Andrea wasn't exactly sure herself. She kept her hands on his shoulders, stroking, soothing. “It's just so they know thy heart's still beating. It be Elf-Work It be—”

“How. How long's passed? In Man's-Home?” A year True Thomas had spent in Elf-Land, but when he reached home, he'd been seven years away.

“Per, Per.” She put her arms around him, hugged him carefully. “I promise, I promise thee, time is passing the same there as here. Thou shalt no turn to dust when tha goes back, I promise. How canst think I'd do owt to hurt my own prick, my only prick?”

He pushed her a little away and looked into her face, studying her, searching her face and finding nothing there but honesty. He returned her hug, drawing her close again.

She felt him relax. “Lie down again, Per, lie down.” He did, and she stroked his hair back from his face so that it spread out about his head on the pillow. “Listen now; beeping be slowing down. It be counting thy heartbeats.”

His eyes grew vague as he listened. It was true: The beeping was slower. But how did the box count? It must have a spirit inside it. The beeping grew faster again as the eeriness of the thought, the idea of being so close to such Elf-Work, made his heart race, but he deliberately calmed himself, drawing in long, deep breaths. The beeping slowed again. Everything was going to be strange here, he told himself. Elf-Work on every side. He would be a fool to flutter and squawk like a chicken at every new thing.

The fine little pipe felt warm where it touched his arm. “What blood is it?”

Andrea saw the sparkle of fear in his eyes. “Not Elf-Blood, Per. It will no turn thee into an Elf, I promise.”

“Pig's blood?”

“It be blood like thine, a man's blood. It'll make thee well, it shan't do thee any harm.”

“How do Elves get men's blood?”

That was the trouble with simple people, Andrea thought. They understood things simply, and asked devastatingly simple questions. “Never worry about it, Per. It be Elf-Work.”

“But whose blood was it?” He looked up at the bag of blood, as if he might be able to recognize it.

“Thy blood, Per.” That might shut him up, she thought. “It be blood tha lost, being put back into thee.”
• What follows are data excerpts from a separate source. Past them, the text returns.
Ubiquinone and other terpenoid-quinone biosynthesis in Campylobacter gracilis
Subsystem of KBase model GCF_001190745.1, a genome-scale metabolic model of Campylobacter gracilis. It holds 8 reactions and 4 genes.
The model file names no subsystems; reactions are grouped by the subsystem or pathway that their identifiers have in BiGG, VMH, KEGG or MetaCyc.

1. L-Tyrosine:2-oxoglutarate aminotransferase, EC 2.6.1.1, 2.6.1.5, 2.6.1.57
   2-Oxoglutarate + L-Tyrosine <=> L-Glutamate + p-hydroxyphenylpyruvate  (cytosol)
   Genes: (CGRAC_RS06250 and CGRAC_RS01700) or (CGRAC_RS02185 and CGRAC_RS03705)
   KEGG R00734

2. (1R,6R)-6-hydroxy-2-succinylcyclohexa-2,4-diene-1-carboxylate hydrolyase (2-succinylbenzoate-forming), EC 4.2.1.113
   SHCHC => H2O + Succinylbenzoate  (cytosol)
   KEGG R04031

3. O-Succinylbenzoate:CoA ligase (AMP-forming), EC 6.2.1.26
   ATP + CoA + Succinylbenzoate => PPi + AMP + H+ + Succinylbenzoyl-CoA  (cytosol)
   KEGG R04030

4. O-Succinylbenzoyl-CoA 1,4-dihydroxy-2-naphthoate-lyase, EC 4.1.3.36
   Succinylbenzoyl-CoA => CoA + 1-4-Dihydroxy-2-naphthoate  (cytosol)
   KEGG R04150

5. Chorismate hydroxymutase, EC 5.4.4.2, 5.4.99.6
   Chorismate => Isochorismate  (cytosol)
   KEGG R01717

6. S-adenosyl-L-methionine:3-(all-trans-octaprenyl)benzene-1,2-diol 2-O-methyltransferase, EC 2.1.1.222
   S-Adenosyl-L-methionine + 2-Octaprenyl-6-hydroxyphenol => S-Adenosyl-homocysteine + H+ + 2-Octaprenyl-6-methoxyphenol  (cytosol)
   KEGG R04988

7. all-trans-octaprenyl-diphosphate:4-hydroxybenzoate 3-octaprenyltransferase, EC 2.5.1.-, 2.5.1.39
   4-Hydroxybenzoate + Farnesylfarnesylgeraniol => PPi + H+ + 3-Octaprenyl-4-hydroxybenzoate  (cytosol)
   KEGG R05615

8. 3-octaprenyl-4-hydroxybenzoate carboxy-lyase, EC 4.1.1.-
   H+ + 3-Octaprenyl-4-hydroxybenzoate => CO2 + 2-Octaprenylphenol  (cytosol)
   KEGG R04986
Ascorbate and aldarate metabolism in Streptococcus mutans NV1996
Subsystem of AGORA2 Streptococcus mutans NV1996, a genome-scale metabolic model of Streptococcus mutans NV1996, version 2.01. It holds 3 reactions and 4 genes.

reaction | equation | compartment | EC | gene rule | PMID
ASCBPL: L-ascorbate 6-phosphate lactonase | L-ascorbate-6-phosphate + H2O -> 3-keto-L-gulonate-6-phosphate + H+ | cytosol | 3.1.1.- | SMU77_RS02830 | -
GALCTD: galactarate dehydratase | D-Galactarate -> 5-Dehydro-4-deoxy-D-glucarate + H2O | cytosol | 4.2.1.42 | SMU77_RS07810 or WP_002290979.1 | -
LGCN14LACH: L-Gulono-1,4-lactone lactonohydrolase | L-gulono-1,4-lactone + H2O <-> L-gulonate + H+ | cytosol | - | WP_002267295.1 | -
One subsystem of AGORA2 Enterococcus faecium E1575, a genome-scale metabolic model of Enterococcus faecium E1575, version 2.01: 10 reactions and 8 genes.

reaction | equation | compartment | EC | gene rule | PMID
NAD Kinase | ATP + NAD+ => ADP + H+ + NADP+ | cytosol | 2.7.1.23 | OI9_RS15755 | -
NAD kinase (dTTP) | dTTP + NAD+ => dTDP + H+ + NADP+ | cytosol | 2.7.1.23 | OI9_RS15755 | -
NADH peroxidase | Hydrogen peroxide + H+ + NADH => 2 H2O + NAD+ | cytosol | - | OI9_RS17240 | -
Purine-Nucleoside Phosphorylase | phosphate + N-Ribosylnicotinamide <=> H+ + Nicotinamide + alpha-D-Ribose 1-phosphate | cytosol | 2.4.2.-, 2.4.2.1 | OI9_RS13810 or OI9_RS13805 | -
nicotinamidase | H2O + Nicotinamide => Nicotinate + Ammonium | cytosol | 3.5.1.19 | OI9_RS12965 | -
NAPRTase | H+ + Nicotinate + 5-Phospho-alpha-D-ribose 1-diphosphate => Nicotinate D-ribonucleotide + Diphosphate | cytosol | 2.4.2.11 | OI9_RS15200 | -
Nicotinate-Nucleotide Adenylyltransferase | ATP + H+ + Nicotinate D-ribonucleotide => Deamino-NAD+ + Diphosphate | cytosol | 2.7.7.1, 2.7.7.18 | 1138898.3.27_4.peg | -
NAD synthase (nh3) | ATP + Deamino-NAD+ + Ammonium => AMP + H+ + NAD+ + Diphosphate | cytosol | 6.3.1.5, 6.3.5.1 | 1138898.3.1825.peg | -
Nicotinate-nucleotide dimethylbenzimidazole phosphoribosyltransferase | 5,6-Dimethylbenzimidazole + Nicotinate D-ribonucleotide => N1-(5-Phospho-alpha-D-ribosyl)-5,6-dimethylbenzimidazole + H+ + Nicotinate | cytosol | 2.4.2.21 | - | -
nucleotide phosphatase | H+ + Nicotinate + alpha-D-Ribose 1-phosphate <=> Nicotinate D-ribonucleoside + phosphate | cytosol | 2.4.2.1 | OI9_RS13805 or OI9_RS13810 | -

Genes: OI9_RS15755, 1138898.3.1825.peg, OI9_RS15200, OI9_RS12965, 1138898.3.27_4.peg, OI9_RS13805, OI9_RS13810, OI9_RS17240

Subsystem: NAD metabolism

He blinked, remembering his blood, black in the moonlight, dripping from him to earth below and soaking in. He opened his mouth to ask the obvious question.

“By Elf-Work,” Andrea said. “Art hungry?”

He was, but there had been so many other claims on his attention that he'd hardly noticed it. Now his hunger seemed to increase moment by moment. He opened his mouth to say yes, and then remembered …

Oh no, no, no, True Thomas, she says,

Our food must never be touched by thee:

If ever a crumb goes in thy mouth,

Tha'll never win back to thine own country.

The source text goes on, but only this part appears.